*** LISTED ENTRIES ***

SRR9275443.asm1 (Gibbons-Lab/2021_microbiome_course_data): Alanine and Aspartate Metabolism
Organism: an organism or community that the file does not name
7 reactions and 12 genes.
The model file names no subsystems; reactions are grouped by the subsystem or pathway that their identifiers have in BiGG, VMH, KEGG or MetaCyc.

1. Alanine racemase (ALAR), EC 5.1.1.1
   L-Alanine <=> D-Alanine  (cytosol)
   Genes: k141_27_78 or k141_62_67
   Rhea 20249, 20250; KEGG R00401; MetaNetX MNXR95693

2. L-alanine transaminase (ALATA_L), EC 2.6.1.2
   2-Oxoglutarate + L-Alanine <=> L-Glutamate + Pyruvate  (cytosol)
   Genes: k141_10_51 or k141_18_5 or k141_33_78 or k141_36_25
   Rhea 19453, 19454; KEGG R00258; MetaNetX MNXR95698

3. Aspartate transaminase (ASPTA), EC 2.6.1.1
   2-Oxoglutarate + L-Aspartate <=> L-Glutamate + Oxaloacetate  (cytosol)
   Genes: k141_10_51 or k141_18_5 or k141_31_34 or k141_36_25 or k141_43_14
   Rhea 21824, 21825; KEGG R00355; MetaNetX MNXR96079

4. L-asparaginase (ASNN), EC 3.5.1.1, 3.5.1.38, 3.5.5.4
   L-Asparagine + H2O => L-Aspartate + Ammonium  (cytosol)
   Genes: k141_52_103 or k141_62_75
   Rhea 21016, 21017; KEGG R00485; MetaNetX MNXR96056

5. Asparagine synthase (glutamine-hydrolysing) (ASNS1), EC 6.3.5.4
   L-Aspartate + ATP + L-Glutamine + H2O => AMP + L-Asparagine + L-Glutamate + H+ + Diphosphate  (cytosol)
   Genes: k141_52_103
   Rhea 12228, 12229; KEGG R00578; MetaNetX MNXR96059

6. L-aspartate oxidase (ASPO1), EC 1.4.3.16, 1.4.3.2
   L-Aspartate + H2O + O2 => Hydrogen peroxide + Ammonium + Oxaloacetate  (cytosol)
   Genes: k141_28_77
   Rhea 19025, 19026; KEGG R00357; MetaNetX MNXR96088

7. L-aspartase (ASPT), EC 4.3.1.1
   L-Aspartate => Fumarate + Ammonium  (cytosol)
   Genes: k141_66_12
   Rhea 16601, 16602; KEGG R00490; MetaNetX MNXR96099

*** End of LISTED ENTRIES ***

### DIRECTIONS FOR THIS TASK
All lines above from the line with "3. Aspartate transaminase (ASPTA), EC 2.6.1.1" through the line with "4. L-asparaginase (ASNN), EC", both included, are to be set down exactly, with nothing else.

### ANSWER BOX
3. Aspartate transaminase (ASPTA), EC 2.6.1.1
   2-Oxoglutarate + L-Aspartate <=> L-Glutamate + Oxaloacetate  (cytosol)
   Genes: k141_10_51 or k141_18_5 or k141_31_34 or k141_36_25 or k141_43_14
   Rhea 21824, 21825; KEGG R00355; MetaNetX MNXR96079

4. L-asparaginase (ASNN), EC 3.5.1.1, 3.5.1.38, 3.5.5.4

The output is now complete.